I am going to punish Kadaj when I am well enough to do so. I know you are fond of him and don't want you to be upset with me for it, so I'm telling you ahead of time, my merciless god.
Where there was emptiness now is only sorrow and rage. I wonder if anyone else knows what it is like to beg and wish to be empty and full of nothing simply to not feel as though your very being will not fall to pieces.
I wonder if you have wondered as much as I have about my existence. Even though you spoke a bit about your troubles with your brother, I'm certain that you've gone much stronger than those thoughts. You're too perfect and will always triumph over such things, after all ...
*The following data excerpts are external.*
One subsystem of AGORA2 Staphylococcus aureus M0580, a genome-scale metabolic model of Staphylococcus aureus M0580, version 2.01: 20 reactions and 19 genes.

- ATP + 2-deoxy-D-ribose → 2-deoxy-D-ribose 5-phosphate(2-) + ADP + proton in the cytosol. Deoxyribokinase (EC 2.7.1.15), encoded by U1Y_RS14520.
- 2-deoxy-D-ribose 5-phosphate(2-) ⇌ Acetaldehyde + Glyceraldehyde 3-phosphate in the cytosol. 2-Deoxy-D-ribose-5-phosphate acetaldehyde-lyase (EC 4.1.2.4), encoded by U1Y_RS10425 or U1Y_RS13880.
- Glyceraldehyde 3-phosphate + Sedoheptulose 7-phosphate ⇌ D-Erythrose 4-phosphate + D-Fructose 6-phosphate in the cytosol. Transaldolase (EC 2.2.1.2), encoded by 1158688.3.860_41.peg.
- Sedoheptulose 1,7-bisphosphate ⇌ Dihydroxyacetone phosphate + D-Erythrose 4-phosphate in the cytosol. Sedoheptulose 1,7-bisphosphate D-glyceraldehyde-3-phosphate-lyase (EC 4.1.2.13), encoded by U1Y_RS10365 or U1Y_RS12725.
- D-Erythrose 4-phosphate + D-xylulose 5-phosphate(2-) ⇌ D-Fructose 6-phosphate + Glyceraldehyde 3-phosphate in the cytosol. Transketolase (EC 2.2.1.1), encoded by 1158688.3.430_42.peg.
- alpha-D-Ribose 5-phosphate + D-xylulose 5-phosphate(2-) ⇌ Glyceraldehyde 3-phosphate + Sedoheptulose 7-phosphate in the cytosol. Transketolase (EC 2.2.1.1), encoded by 1158688.3.430_42.peg.
- ATP + Sedoheptulose 7-phosphate → ADP + proton + Sedoheptulose 1,7-bisphosphate in the cytosol. ATPSedoheptulose 7-phosphate 1-phosphotransferase (EC 2.7.1.11), encoded by U1Y_RS07895.
- 2-Deoxy-D-ribose 1-phosphate ⇌ 2-deoxy-D-ribose 5-phosphate(2-) in the cytosol. 2-Deoxy-D-Ribose 1-Phosphate 1, 5-Phosphomutase Ec:5.4.2.7, encoded by U1Y_RS13885.
- D-Glucose 6-phosphate + Nicotinamide adenine dinucleotide phosphate → 6-phospho-D-glucono-1,5-lactone + proton + Nicotinamide adenine dinucleotide phosphate - reduced in the cytosol. glucose 6-phosphate dehydrogenase, encoded by U1Y_RS06965.
- 6-phospho-D-glucono-1,5-lactone + Water → 6-Phospho-D-gluconate + proton in the cytosol. 6-Phosphogluconolactonase (EC 3.1.1.31), encoded by 1158688.3.1063_32.peg.
- 6-Phospho-D-gluconate + Nicotinamide adenine dinucleotide phosphate → Carbon dioxide + Nicotinamide adenine dinucleotide phosphate - reduced + D-ribulose 5-phosphate(2-) in the cytosol. Phosphogluconate Dehydrogenase (EC 1.1.1.351, 1.1.1.44), encoded by 1158688.3.598_18.peg.
- D-ribulose 5-phosphate(2-) ⇌ D-xylulose 5-phosphate(2-) in the cytosol. Ribulose 5-Phosphate 3-Epimerase (EC 5.1.3.1), encoded by U1Y_RS05575.
- alpha-D-Ribose 5-phosphate ⇌ D-ribulose 5-phosphate(2-) in the cytosol. Ribose-5-Phosphate Isomerase (EC 5.3.1.6), encoded by U1Y_RS11400.
- ATP + D-gluconate → 6-Phospho-D-gluconate + ADP + proton in the cytosol. gluconokinase (EC 2.7.1.12), encoded by U1Y_RS12220.
- alpha-D-Ribose 1-phosphate ⇌ alpha-D-Ribose 5-phosphate in the cytosol. Phosphopentomutase (EC 5.4.2.-, 5.4.2.2, 5.4.2.7), encoded by U1Y_RS13885.
- ATP + alpha-D-Ribose 5-phosphate ⇌ AMP + proton + 5-Phospho-alpha-D-ribose 1-diphosphate in the cytosol. Phosphoribosylpyrophosphate Synthetase (EC 2.7.6.1), encoded by U1Y_RS15525.
- ATP + D-ribose → ADP + proton + alpha-D-Ribose 5-phosphate in the cytosol. Ribokinase (EC 2.7.1.15), encoded by U1Y_RS14520.
- ATP + D-ribulose → ADP + proton + D-ribulose 5-phosphate(2-) in the cytosol. D-Ribulokinase (EC 2.7.1.47), encoded by U1Y_RS15850.
- ATP + L-Ribulose → ADP + proton + L-Ribulose 5-phosphate in the cytosol. L-ribulokinase (L-ribulose) (EC 2.7.1.16), encoded by U1Y_RS15850.
- Nicotinamide adenine dinucleotide + xylitol ⇌ proton + Nicotinamide adenine dinucleotide - reduced + D-xylulose in the cytosol. Xylitol Dehydrogenase (D-Xyulose-Forming) (EC 1.1.1.9), encoded by U1Y_RS14440 or U1Y_RS14460.

Genes: U1Y_RS14520, U1Y_RS10425, U1Y_RS13880, U1Y_RS10365, U1Y_RS12725, U1Y_RS06965, 1158688.3.598_18.peg, U1Y_RS12220, U1Y_RS07895, 1158688.3.1063_32.peg, U1Y_RS13885, U1Y_RS15525, U1Y_RS15850, U1Y_RS05575, U1Y_RS11400, 1158688.3.860_41.peg, 1158688.3.430_42.peg, U1Y_RS14440, U1Y_RS14460

Subsystem: Pentose phosphate pathway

...back then. That time. I did something terrible. Driven by madness and rage. I feel no guilt for it, yet still, I have been reprimanded for it over and over. That is why I suspected this to be purgatory.
I conquered a military base and took the nuclear weapon they had been planning to test there by force. I then used it to hold the entire world hostage in exchange for my father's corpse and the money necessary to cure my soldiers from their imminent death, while planning to use it to create a nation of soldiers that would eventually take over the entire world.
And why did you do this? Because of the madness and rage? Because you wished to rebel against the world? I remember you saying as much. It sounds like a very noble endeavor to me, and I would have been happy to kneel at your feet.
Both. And yet more. It became worse once Brother became involved. All I could think about was my revenge. And it simply grew, like a treacherous flower inside of me.
I joined the Knights of the Seal out of anger and rage. But I met Urick and my reasons changed. I wanted to be pure and kind and pious for him. I bond my soul to a gnome to be granted more power. I used my charms to that I may have Urick, but he ... he ran away. I became a lieutenant and were given captives. I punished them all to the point where they begged for death. Even those I had yet to touch begged to die when they heard what happened to the others. It was to calm my head. But you see, their lives fueled the key of the district that I protected. That key grew red with the souls and pain sacrificed to it ... creating a seal to protect and maintain the world. My soul and life was also bond to that key, as well. I did this all for Urick. To try to remain that person that he wanted, but I ... changed just a bit in those years.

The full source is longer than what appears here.